Plight of children: Human rights lawyer, Francesca Albanese, Photo: Supplied
Francesca Albanese stood before more than 3 500 people at the Sandton Convention Centre in Johannesburg and told them the world was watching its conscience collapse.
“The laws created to stop states from destroying each other are now being used to justify that destruction,” she said.
Delivering the 23rd Nelson Mandela Annual Lecture, the United Nations Special Rapporteur on the situation of human rights in the Occupied Palestinian Territories drew a direct line between Mandela’s ideals and what she called “the cruelest injustice of our time.”
Under the theme Enhancing Peace and Global Cooperation, her address became an unflinching reckoning with the failures of international law and the moral decay of the global order.
Former international relations minister and Nelson Mandela Foundation chair Naledi Pandor introduced Albanese as “a woman of conscience and courage,” pushing back against critics who accused the foundation of being “weaponised” by hosting her.
“Nelson Mandela was an incredible weapon,” Pandor said. “We honour him by using his legacy to confront power.”

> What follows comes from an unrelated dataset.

In glioblastoma, the most prevalent EGFR mutation, present in ~25% of tumors, is the deletion of the ligand binding domain of EGFR, accompanied with amplification of the mutated allele, which results in over-expression of the mutant protein known as EGFRvIII. EGFRvIII mutant is not able to bind a ligand, but dimerizes and autophosphorylates spontaneously and is therefore constitutively active (Fernandes et al. 2001). Point mutations in the extracellular domain of EGFR are also frequently found in glioblastoma, but ligand binding ability and responsiveness are preserved (Lee et al. 2006).
Similar to EGFR kinase domain mutants, EGFRvIII mutant needs to maintain association with the chaperone heat shock protein 90 (HSP90) for proper functioning (Shimamura et al. 2005, Lavictoire et al. 2003). CDC37 is a co-chaperone of HSP90 that acts as a scaffold and regulator of interaction between HSP90 and its protein kinase clients. CDC37 is frequently over-expressed in cancers involving mutant kinases and acts as an oncogene (Roe et al. 2004, reviewed by Gray Jr. et al. 2008).
Expression of EGFRvIII mutant results in aberrant activation of downstream signaling cascades, namely RAS/RAF/MAP kinase signaling and PI3K/AKT signaling, and possibly signaling by PLCG1, which leads to increased cell proliferation and survival, providing selective advantage to cancer cells that harbor EGFRvIII (Huang et al. 2007).
EGFRvIII mutant does not autophosorylate on the tyrosine residue Y1069 (i.e. Y1045 in the mature protein), a docking site for CBL, and is therefore unable to recruit CBL ubiquitin ligase, which enables it to escape degradation (Han et al. 2006)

Albanese thanked South Africans for “opening the door for others to act” through their case before the International Court of Justice — “a moment of historic resonance,” she called it, placing the country once again at the centre of a global struggle for justice.
“Supporting Palestinian self-determination is not an act of charity. It is a legal obligation. The occupation is illegal and must be dismantled, totally and unconditionally.”
Mandela’s name, she argued, could not be invoked without confronting power. “Peace without justice is not reconciliation — it’s surrender.”
Her lecture drew from her recent UN report, From Economy of Occupation to Economy of Genocide, which traces how global industries sustain and profit from Israel’s military campaign.
“The machinery of genocide is not only made of weapons,” she said. “It is designed, financed and insured.”
She said Gaza had become “a wasteland of ruins and human remains where survival itself has become defiance”.
”The devastation was not collateral but “systematic, by design” — the product of an economic model that treats destruction as growth. “Diplomacy has become a way to procrastinate genocide.”
No country was exempt from complicity, Albanese said. “Even South Africa, doing so many good things for Palestine — when you look at trade, at resources that still reach Israel — no one has clean hands. Justice for Palestine starts here.”
The laws conceived to protect humanity were being hollowed out, she warned. “When a UN mandate holder is punished for calling genocide by its name, it shows how far the system has decayed.”
Still, accountability remained possible. “We may be witnessing the death of one world order and the birth of another. If the United Nations fails, it is up to its members — up to us — to reclaim the values it betrayed.”
Introducing the Arabic concept of sumud — steadfastness — she called it “the sister of ubuntu.” The grandmother in Gaza replanting her olive tree each time settlers uproot it; the teacher rebuilding a classroom in a tent after her school is destroyed — these, she said, are acts of sumud. Both ubuntu and sumud speak to endurance and shared humanity. “Our dignity is inseparable from the dignity of others.”
Quoting from a note in the foundation’s archive written by Mandela, she read: Some have left an indelible mark; others are remembered for what they tried to do in the name of justice. Those words, she said, “echo from South Africa to Italy, from Palestine to Sudan, from Australia to the United States — nations built on lands taken through centuries of genocide”.
Albanese reflected on her own formation: taught to see the Holocaust as Europe’s defining moral lesson, but not to connect it to colonialism.
“By exceptionalising the Holocaust as the only aberration in our history, we Europeans concealed the many other crimes of empire. The hierarchies of race and power that justified colonialism have not disappeared. They are alive today — and Gaza exposes them.”
Her message to Palestinians: “Whatever happens, Palestine will be remembered not as a footnote in the chronicles of the powerful, but as the newest verse in a centuries-long struggle against injustice.”
In conversation with journalist Redi Tlhabi, Albanese and Pandor explored the state of international law, UN reform and what Pandor called “the unfinished business of justice.”
The former minister said the legal framework established after World War II remained essential “for the vulnerable and the victims” but required stronger enforcement. Justice, Albanese replied, “is a promise that must be delivered daily”.
After the lecture’s standing ovation, confusion rippled through the adjoining media centre, where a press briefing had been scheduled. Journalists waiting to speak with Albanese said she had been escorted into a private meeting with senior foundation members.
The foundation later confirmed to News24 that a representative of a foreign government had attempted to serve Albanese with court papers, though it was unclear whether the person had the proper authority to do so. The matter, according to the foundation, was referred to the South African government. Albanese declined to comment.
The interruption did not erase the force of the address, but it hinted at the close scrutiny that follows Albanese wherever she speaks. Her mandate, she has said, is “independent and unpaid, guided by conscience and law” — and often, by controversy.
Her words had landed with precision.
“Courage is not the absence of fear but the refusal to be bound by it. Silence is the only real defeat. Hope and solidarity are not moods. They are work.”
Few lectures meet their moment. This one did.